__What to work on__. The expected answer is every line of the material, reproduced exactly.

__Exercise data__.
UMP biosynthesis via de novo pathway in Aspergillus vadensis CBS 113365

Class: Pyrimidine metabolism. Proteins placed by automatic annotation (unreviewed entries).

Sub-pathway: (S)-dihydroorotate from bicarbonate
Step 2 of 3: aspartate carbamoyltransferase (EC 2.1.3.2); carbamoyl-phosphate synthase (glutamine-hydrolyzing) (EC 6.3.5.5); carbamoyl-phosphate synthase (ammonia) (EC 6.3.4.16); glutaminase (EC 3.5.1.2). Genes: BO88DRAFT_409370 (A0A319AUC5)
  carbamoyl phosphate + L-aspartate = N-carbamoyl-L-aspartate + phosphate + H(+) [RHEA:20013]
  hydrogencarbonate + L-glutamine + 2 ATP + H2O = carbamoyl phosphate + L-glutamate + 2 ADP + phosphate + 2 H(+) [RHEA:18633]
  hydrogencarbonate + NH4(+) + 2 ATP = carbamoyl phosphate + 2 ADP + phosphate + 2 H(+) [RHEA:18029]
  L-glutamine + H2O = L-glutamate + NH4(+) [RHEA:15889]

Sub-pathway: orotate from (S)-dihydroorotate (quinone route)
Step 1 of 1: dihydroorotate dehydrogenase (quinone) (EC 1.3.5.2). Genes: BO88DRAFT_400237 (A0A319BQ88)
  (S)-dihydroorotate + a quinone = orotate + a quinol [RHEA:30187]

Sub-pathway: UMP from orotate
Step 1 of 2: orotate phosphoribosyltransferase (EC 2.4.2.10). Genes: BO88DRAFT_400967 (A0A319BJG4)
  orotidine 5'-phosphate + diphosphate = orotate + 5-phospho-alpha-D-ribose 1-diphosphate [RHEA:10380]
Step 2 of 2: orotidine-5'-phosphate decarboxylase (EC 4.1.1.23). Genes: BO88DRAFT_403475 (A0A319C7L7)
  orotidine 5'-phosphate + H(+) = UMP + CO2 [RHEA:11596]

Not placed at a step:
Other members. Genes: BO88DRAFT_400664 (A0A319BRA5)
Organism: Streptococcus thermophilus. Proteins placed by automatic annotation (unreviewed entries).

Other members. Genes: pyrE (B9UZA5)

Pathway: UMP biosynthesis via de novo pathway (pyrimidine metabolism) in Streptococcus thermophilus.
UMP biosynthesis via de novo pathway in Desulfurella amilsii

Class: Pyrimidine metabolism. Proteins placed by automatic annotation (unreviewed entries).

Sub-pathway: (S)-dihydroorotate from bicarbonate
Step 1 of 3: carbamoyl-phosphate synthase (glutamine-hydrolyzing) (EC 6.3.5.5); glutaminase (EC 3.5.1.2). Genes: carA (DESAMIL20_991, A0A1X4XVA6)
  hydrogencarbonate + L-glutamine + 2 ATP + H2O = carbamoyl phosphate + L-glutamate + 2 ADP + phosphate + 2 H(+) [RHEA:18633]
  L-glutamine + H2O = L-glutamate + NH4(+) [RHEA:15889]
Step 1 of 3: carbamoyl-phosphate synthase (glutamine-hydrolyzing) (EC 6.3.5.5); carbamoyl-phosphate synthase (ammonia) (EC 6.3.4.16). Genes: carB (DESAMIL20_366, A0A1X4XYY6)
  hydrogencarbonate + L-glutamine + 2 ATP + H2O = carbamoyl phosphate + L-glutamate + 2 ADP + phosphate + 2 H(+) [RHEA:18633]
  hydrogencarbonate + NH4(+) + 2 ATP = carbamoyl phosphate + 2 ADP + phosphate + 2 H(+) [RHEA:18029]
Step 2 of 3: aspartate carbamoyltransferase (EC 2.1.3.2). Genes: DESAMIL20_946 (A0A1X4XV26)
  carbamoyl phosphate + L-aspartate = N-carbamoyl-L-aspartate + phosphate + H(+) [RHEA:20013]
Step 3 of 3: dihydroorotase (EC 3.5.2.3). Genes: pyrC (DESAMIL20_1697, A0A1X4XX98)
  (S)-dihydroorotate + H2O = N-carbamoyl-L-aspartate + H(+) [RHEA:24296]

Sub-pathway: UMP from orotate
Step 1 of 2: orotate phosphoribosyltransferase (EC 2.4.2.10). Genes: pyrE (DESAMIL20_1816, A0A1X4XXL0)
  orotidine 5'-phosphate + diphosphate = orotate + 5-phospho-alpha-D-ribose 1-diphosphate [RHEA:10380]
Step 2 of 2: orotidine-5'-phosphate decarboxylase (EC 4.1.1.23). Genes: DESAMIL20_1817 (A0A1X4XXL8)
  orotidine 5'-phosphate + H(+) = UMP + CO2 [RHEA:11596]

Not placed at a step:
Member. Genes: pyrD (DESAMIL20_369, A0A1X4XZ64)
  (S)-dihydroorotate + A = orotate + AH2 [RHEA:18073]
UMP biosynthesis via de novo pathway in Candidatus Thiomargarita nelsonii

Class: Pyrimidine metabolism. Proteins placed by automatic annotation (unreviewed entries).

Sub-pathway: (S)-dihydroorotate from bicarbonate
Step 1 of 3: carbamoyl-phosphate synthase (glutamine-hydrolyzing) (EC 6.3.5.5); glutaminase (EC 3.5.1.2). Genes: carA (PN36_05245, A0A4E0QW13)
  hydrogencarbonate + L-glutamine + 2 ATP + H2O = carbamoyl phosphate + L-glutamate + 2 ADP + phosphate + 2 H(+) [RHEA:18633]
  L-glutamine + H2O = L-glutamate + NH4(+) [RHEA:15889]
Step 1 of 3: carbamoyl-phosphate synthase (glutamine-hydrolyzing) (EC 6.3.5.5); carbamoyl-phosphate synthase (ammonia) (EC 6.3.4.16). Genes: carB (PN36_16680, A0A0A6RZB5)
  hydrogencarbonate + L-glutamine + 2 ATP + H2O = carbamoyl phosphate + L-glutamate + 2 ADP + phosphate + 2 H(+) [RHEA:18633]
  hydrogencarbonate + NH4(+) + 2 ATP = carbamoyl phosphate + 2 ADP + phosphate + 2 H(+) [RHEA:18029]
Step 2 of 3: aspartate carbamoyltransferase (EC 2.1.3.2). Genes: pyrB (PN36_13375, A0A0A6PLQ8)
  carbamoyl phosphate + L-aspartate = N-carbamoyl-L-aspartate + phosphate + H(+) [RHEA:20013]
Step 3 of 3: dihydroorotase (EC 3.5.2.3). Genes: pyrC (PN36_16365, A0A0A6PIZ5)
  (S)-dihydroorotate + H2O = N-carbamoyl-L-aspartate + H(+) [RHEA:24296]

Sub-pathway: orotate from (S)-dihydroorotate (quinone route)
Step 1 of 1: dihydroorotate dehydrogenase (quinone) (EC 1.3.5.2). Genes: pyrD (PN36_10350, A0A4E0QRE3)
  (S)-dihydroorotate + a quinone = orotate + a quinol [RHEA:30187]

Sub-pathway: UMP from orotate
Step 1 of 2: orotate phosphoribosyltransferase (EC 2.4.2.10). Genes: pyrE (PN36_10115, A0A0A6PB34)
  orotidine 5'-phosphate + diphosphate = orotate + 5-phospho-alpha-D-ribose 1-diphosphate [RHEA:10380]
Step 2 of 2: orotidine-5'-phosphate decarboxylase (EC 4.1.1.23). Genes: THIOM_004229 (A0A0A6NXX1), PN36_25255 (A0A4E0QM38)
  orotidine 5'-phosphate + H(+) = UMP + CO2 [RHEA:11596]

Not placed at a step:
Other members. Genes: PN36_10340 (A0A4E0RJQ2)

__Solution__.
UMP biosynthesis via de novo pathway in Aspergillus vadensis CBS 113365

Class: Pyrimidine metabolism. Proteins placed by automatic annotation (unreviewed entries).

Sub-pathway: (S)-dihydroorotate from bicarbonate
Step 2 of 3: aspartate carbamoyltransferase (EC 2.1.3.2); carbamoyl-phosphate synthase (glutamine-hydrolyzing) (EC 6.3.5.5); carbamoyl-phosphate synthase (ammonia) (EC 6.3.4.16); glutaminase (EC 3.5.1.2). Genes: BO88DRAFT_409370 (A0A319AUC5)
  carbamoyl phosphate + L-aspartate = N-carbamoyl-L-aspartate + phosphate + H(+) [RHEA:20013]
  hydrogencarbonate + L-glutamine + 2 ATP + H2O = carbamoyl phosphate + L-glutamate + 2 ADP + phosphate + 2 H(+) [RHEA:18633]
  hydrogencarbonate + NH4(+) + 2 ATP = carbamoyl phosphate + 2 ADP + phosphate + 2 H(+) [RHEA:18029]
  L-glutamine + H2O = L-glutamate + NH4(+) [RHEA:15889]

Sub-pathway: orotate from (S)-dihydroorotate (quinone route)
Step 1 of 1: dihydroorotate dehydrogenase (quinone) (EC 1.3.5.2). Genes: BO88DRAFT_400237 (A0A319BQ88)
  (S)-dihydroorotate + a quinone = orotate + a quinol [RHEA:30187]

Sub-pathway: UMP from orotate
Step 1 of 2: orotate phosphoribosyltransferase (EC 2.4.2.10). Genes: BO88DRAFT_400967 (A0A319BJG4)
  orotidine 5'-phosphate + diphosphate = orotate + 5-phospho-alpha-D-ribose 1-diphosphate [RHEA:10380]
Step 2 of 2: orotidine-5'-phosphate decarboxylase (EC 4.1.1.23). Genes: BO88DRAFT_403475 (A0A319C7L7)
  orotidine 5'-phosphate + H(+) = UMP + CO2 [RHEA:11596]

Not placed at a step:
Other members. Genes: BO88DRAFT_400664 (A0A319BRA5)
Organism: Streptococcus thermophilus. Proteins placed by automatic annotation (unreviewed entries).

Other members. Genes: pyrE (B9UZA5)

Pathway: UMP biosynthesis via de novo pathway (pyrimidine metabolism) in Streptococcus thermophilus.
UMP biosynthesis via de novo pathway in Desulfurella amilsii

Class: Pyrimidine metabolism. Proteins placed by automatic annotation (unreviewed entries).

Sub-pathway: (S)-dihydroorotate from bicarbonate
Step 1 of 3: carbamoyl-phosphate synthase (glutamine-hydrolyzing) (EC 6.3.5.5); glutaminase (EC 3.5.1.2). Genes: carA (DESAMIL20_991, A0A1X4XVA6)
  hydrogencarbonate + L-glutamine + 2 ATP + H2O = carbamoyl phosphate + L-glutamate + 2 ADP + phosphate + 2 H(+) [RHEA:18633]
  L-glutamine + H2O = L-glutamate + NH4(+) [RHEA:15889]
Step 1 of 3: carbamoyl-phosphate synthase (glutamine-hydrolyzing) (EC 6.3.5.5); carbamoyl-phosphate synthase (ammonia) (EC 6.3.4.16). Genes: carB (DESAMIL20_366, A0A1X4XYY6)
  hydrogencarbonate + L-glutamine + 2 ATP + H2O = carbamoyl phosphate + L-glutamate + 2 ADP + phosphate + 2 H(+) [RHEA:18633]
  hydrogencarbonate + NH4(+) + 2 ATP = carbamoyl phosphate + 2 ADP + phosphate + 2 H(+) [RHEA:18029]
Step 2 of 3: aspartate carbamoyltransferase (EC 2.1.3.2). Genes: DESAMIL20_946 (A0A1X4XV26)
  carbamoyl phosphate + L-aspartate = N-carbamoyl-L-aspartate + phosphate + H(+) [RHEA:20013]
Step 3 of 3: dihydroorotase (EC 3.5.2.3). Genes: pyrC (DESAMIL20_1697, A0A1X4XX98)
  (S)-dihydroorotate + H2O = N-carbamoyl-L-aspartate + H(+) [RHEA:24296]

Sub-pathway: UMP from orotate
Step 1 of 2: orotate phosphoribosyltransferase (EC 2.4.2.10). Genes: pyrE (DESAMIL20_1816, A0A1X4XXL0)
  orotidine 5'-phosphate + diphosphate = orotate + 5-phospho-alpha-D-ribose 1-diphosphate [RHEA:10380]
Step 2 of 2: orotidine-5'-phosphate decarboxylase (EC 4.1.1.23). Genes: DESAMIL20_1817 (A0A1X4XXL8)
  orotidine 5'-phosphate + H(+) = UMP + CO2 [RHEA:11596]

Not placed at a step:
Member. Genes: pyrD (DESAMIL20_369, A0A1X4XZ64)
  (S)-dihydroorotate + A = orotate + AH2 [RHEA:18073]
UMP biosynthesis via de novo pathway in Candidatus Thiomargarita nelsonii

Class: Pyrimidine metabolism. Proteins placed by automatic annotation (unreviewed entries).

Sub-pathway: (S)-dihydroorotate from bicarbonate
Step 1 of 3: carbamoyl-phosphate synthase (glutamine-hydrolyzing) (EC 6.3.5.5); glutaminase (EC 3.5.1.2). Genes: carA (PN36_05245, A0A4E0QW13)
  hydrogencarbonate + L-glutamine + 2 ATP + H2O = carbamoyl phosphate + L-glutamate + 2 ADP + phosphate + 2 H(+) [RHEA:18633]
  L-glutamine + H2O = L-glutamate + NH4(+) [RHEA:15889]
Step 1 of 3: carbamoyl-phosphate synthase (glutamine-hydrolyzing) (EC 6.3.5.5); carbamoyl-phosphate synthase (ammonia) (EC 6.3.4.16). Genes: carB (PN36_16680, A0A0A6RZB5)
  hydrogencarbonate + L-glutamine + 2 ATP + H2O = carbamoyl phosphate + L-glutamate + 2 ADP + phosphate + 2 H(+) [RHEA:18633]
  hydrogencarbonate + NH4(+) + 2 ATP = carbamoyl phosphate + 2 ADP + phosphate + 2 H(+) [RHEA:18029]
Step 2 of 3: aspartate carbamoyltransferase (EC 2.1.3.2). Genes: pyrB (PN36_13375, A0A0A6PLQ8)
  carbamoyl phosphate + L-aspartate = N-carbamoyl-L-aspartate + phosphate + H(+) [RHEA:20013]
Step 3 of 3: dihydroorotase (EC 3.5.2.3). Genes: pyrC (PN36_16365, A0A0A6PIZ5)
  (S)-dihydroorotate + H2O = N-carbamoyl-L-aspartate + H(+) [RHEA:24296]

Sub-pathway: orotate from (S)-dihydroorotate (quinone route)
Step 1 of 1: dihydroorotate dehydrogenase (quinone) (EC 1.3.5.2). Genes: pyrD (PN36_10350, A0A4E0QRE3)
  (S)-dihydroorotate + a quinone = orotate + a quinol [RHEA:30187]

Sub-pathway: UMP from orotate
Step 1 of 2: orotate phosphoribosyltransferase (EC 2.4.2.10). Genes: pyrE (PN36_10115, A0A0A6PB34)
  orotidine 5'-phosphate + diphosphate = orotate + 5-phospho-alpha-D-ribose 1-diphosphate [RHEA:10380]
Step 2 of 2: orotidine-5'-phosphate decarboxylase (EC 4.1.1.23). Genes: THIOM_004229 (A0A0A6NXX1), PN36_25255 (A0A4E0QM38)
  orotidine 5'-phosphate + H(+) = UMP + CO2 [RHEA:11596]

Not placed at a step:
Other members. Genes: PN36_10340 (A0A4E0RJQ2)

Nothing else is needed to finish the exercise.